One subsystem of 25571 (SBRG/Pseudomonas_putida_GEMs), a genome-scale metabolic model of an organism or community that the file does not name: 4 reactions and 3 genes.
The model file names no subsystems; reactions are grouped by the subsystem or pathway that their identifiers have in BiGG, VMH, KEGG or MetaCyc.

1. acetyl CoA synthase propionate, EC 6.2.1.1
   ATP + Coenzyme A + Propionate (n-C3:0) => AMP + Propanoyl-CoA + Diphosphate  (cytosol)
   Genes: PP_2351

2. S Methylmalonate semialdehydeNAD oxidoreductase CoA propanoylating, EC 1.2.1.27
   Coenzyme A + (S)-Methylmalonate semialdehyde + Nicotinamide adenine dinucleotide => CO2 + Nicotinamide adenine dinucleotide - reduced + Propanoyl-CoA  (cytosol)
   Genes: PP_4667

3. 2 HydroxybutyrateNAD oxidoreductase, EC 1.1.1.27
   2 Hydroxybutyrate + Nicotinamide adenine dinucleotide <=> 2-Oxobutanoate + H+ + Nicotinamide adenine dinucleotide - reduced  (cytosol)

4. 3-hydroxypropionate dehydrogenase, EC 1.1.1.59
   3-Hydroxypropanoate + Nicotinamide adenine dinucleotide => H+ + Malonate semialdehyde + Nicotinamide adenine dinucleotide - reduced  (cytosol)
   Genes: 31800_02461

Genes: PP_2351, PP_4667, 31800_02461

Subsystem: Propanoate metabolism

******************************

TASK REQUIREMENTS:
Output the listing above word for word, from the opening line through the line that contains "4. 3-hydroxypropionate dehydrogenase, EC", and leave out everything after it.

REPLY:
One subsystem of 25571 (SBRG/Pseudomonas_putida_GEMs), a genome-scale metabolic model of an organism or community that the file does not name: 4 reactions and 3 genes.
The model file names no subsystems; reactions are grouped by the subsystem or pathway that their identifiers have in BiGG, VMH, KEGG or MetaCyc.

1. acetyl CoA synthase propionate, EC 6.2.1.1
   ATP + Coenzyme A + Propionate (n-C3:0) => AMP + Propanoyl-CoA + Diphosphate  (cytosol)
   Genes: PP_2351

2. S Methylmalonate semialdehydeNAD oxidoreductase CoA propanoylating, EC 1.2.1.27
   Coenzyme A + (S)-Methylmalonate semialdehyde + Nicotinamide adenine dinucleotide => CO2 + Nicotinamide adenine dinucleotide - reduced + Propanoyl-CoA  (cytosol)
   Genes: PP_4667

3. 2 HydroxybutyrateNAD oxidoreductase, EC 1.1.1.27
   2 Hydroxybutyrate + Nicotinamide adenine dinucleotide <=> 2-Oxobutanoate + H+ + Nicotinamide adenine dinucleotide - reduced  (cytosol)

4. 3-hydroxypropionate dehydrogenase, EC 1.1.1.59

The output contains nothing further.